Estas coisas das preferências têm muito que se lhe diga, e se milhares (milhões de pessoas) hão de prometer juras de amor a DOOM como o lugar violentamente demoníaco onde mais foram felizes nos FPS, a minha preferência vai sempre para outro título: Painkiller.
Provavelmente há aqui uma mistura estranha determinda pelo acesso a determinados títulos, onde os óculos da nostalgia nos fazem ainda hoje preferir uns em detrimento de outros, ou talvez a resposta possa ser encontrada pela espectacularidade do armamento que a People Can Fly introduziu no jogo. Desde caçadeiras e outras armas de estacas, lançadores de serras, e uma miríade de estranhos instrumentos para enviar hordas de demónios de volta para o seu local de origem. Ou Massamá.
A realidade é que as décadas vão passando e a influência de DOOM e demais jogos FPS extremamente frenéticos continua a sentir-se um pouco por todo o espectro de lançamento. E Scathe, da Kwalee – empresa que recentemente abriu estúdio em Portugal – é um desses casos.
O problema de tantos jogos que bebem os jorros de sangue de DOOM é que lhes falta, a quase todos, personalidade. Scathe vem cumprir com essa infeliz tradição. Não quero com isto dizer que esperemos de um FPS do género um contexto narrativo, ou algo mais que uma linha que nos explique o que andamos a fazer por corredores pejados de demónios que mais parecem consumidores norte-americanos em manhã de compras na Black Friday, mas o que DOOM faz de bem é deixar que todos os seus elementos mecânicos falem por si e “justifiquem” a sua existência.

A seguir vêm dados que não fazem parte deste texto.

One subsystem of 212042.8 (emmamglass/PATHGENN), a genome-scale metabolic model of Anaplasma phagocytophilum str. HZ: 9 reactions and 8 genes.
The model file names no subsystems; reactions are grouped by the subsystem or pathway that their identifiers have in BiGG, VMH, KEGG or MetaCyc.

- Glycine -> Iminoglycine + 2 H+ in the cytosol. glycine oxidase (EC 1.4.3.19), encoded by aph:APH_0325.
- Toxopyrimidine -> AIR in the cytosol. rxn02485, encoded by aph:APH_0600.
- ATP + Toxopyrimidine <-> ADP + H+ + 4-Amino-5-phosphomethyl-2-methylpyrimidine in the cytosol. Hydroxymethylpyrimidine Kinase (Phosphorylating) (EC 2.7.1.49), encoded by aph:APH_0993.
- 4-Amino-5-phosphomethyl-2-methylpyrimidine + ATP <-> 4-Amino-2-methyl-5-diphosphomethylpyrimidine + ADP in the cytosol. Hydroxymethylpyrimidine Phosphokinase (EC 2.7.4.7), encoded by aph:APH_0993.
- H+ + 4-Methyl-5--2-phosphoethyl-thiazole + 4-Amino-2-methyl-5-diphosphomethylpyrimidine <-> PPi + Thiamine phosphate in the cytosol. Tmp-Ppase (EC 2.5.1.3), encoded by apy:YYU_04385.
- Thiamine phosphate + ATP -> ADP + TPP in the cytosol. ATP:thiamin-phosphate phosphotransferase (EC 2.7.4.16), encoded by dvn:HQ394_00345 or aph:APH_0735.
- H2O + TPP <-> Phosphate + H+ + Thiamine phosphate in the cytosol. Thiamin Diphosphate Phosphohydrolase (EC 3.6.1.15), encoded by psuu:Psuf_007680.
- H2O + Thiamine phosphate -> Thiamin + Phosphate + H+ in the cytosol. Rxnqt-4191.D (EC 3.1.3.-, 3.1.3.100, 3.1.3.2), encoded by psuu:Psuf_007680.
- 4-Methyl-5--2-hydroxyethyl-thiazole + ATP <-> 4-Methyl-5--2-phosphoethyl-thiazole + ADP + H+ in the cytosol. Hydroxyethylthiazole Kinase (EC 2.7.1.50), encoded by wei:EQG49_13530.

Subsystem: Thiamine metabolism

Sendo sobretudo um bullet hell cruzado com boomer shooter, a dificuldade (e o entretenimento) do jogo são ligeiramente aumentados no modo cooperativo, onde partilhamos os labirintos do jogo com outro jogador. Para obrigar a uma boa coordenação na exploração dos níveis, as vidas são partilhadas por ambos os jogadores, o que pode criar aqueles momentos habituais de tensão.
Scathe é genérico na sua aventura tradicionalista de guerreiro que anda de arma em punho a esventrar demónios. Um jogo do género torna-se memorável pela sua capacidade de ir mais longe, de ser exagerado, de ser over-the-top sobre todos aqueles que foram over-the-top. É isso que DOOM faz a si mesmo, de lançamento em lançamento.
Mas Scathe não. É uma sucessão de corredores onde tudo parece contido, onde existe um certo conservadorismo desinspirado (e desinspirador) na forma como todo o jogo se desenrola. Um teste simples que o tempo provará: em pouco tempo olharemos para vídeos e screenshots de Scathe, e sem contexto não saberemos de que jogo se trata.
A adição de feitiços ao longo do jogo vem apenas contribuir para a sensação genérica de toda a aventura, onde nem as armas têm personalidade suficiente para nos lembrarmos delas.
Num ano em que Metal Hellsinger criou um atenção redobrada pelo género com a sua banda sonora original repleta de grandes nomes do Metal, Scathe vai ficar esquecido a um canto da memória, como apenas mais um boomer shooter que tentou fazer algo diferente mas que lembraremos apenas de forma vaga, como um dos muitos jogos que tentam ser DOOM mas falham redondamente.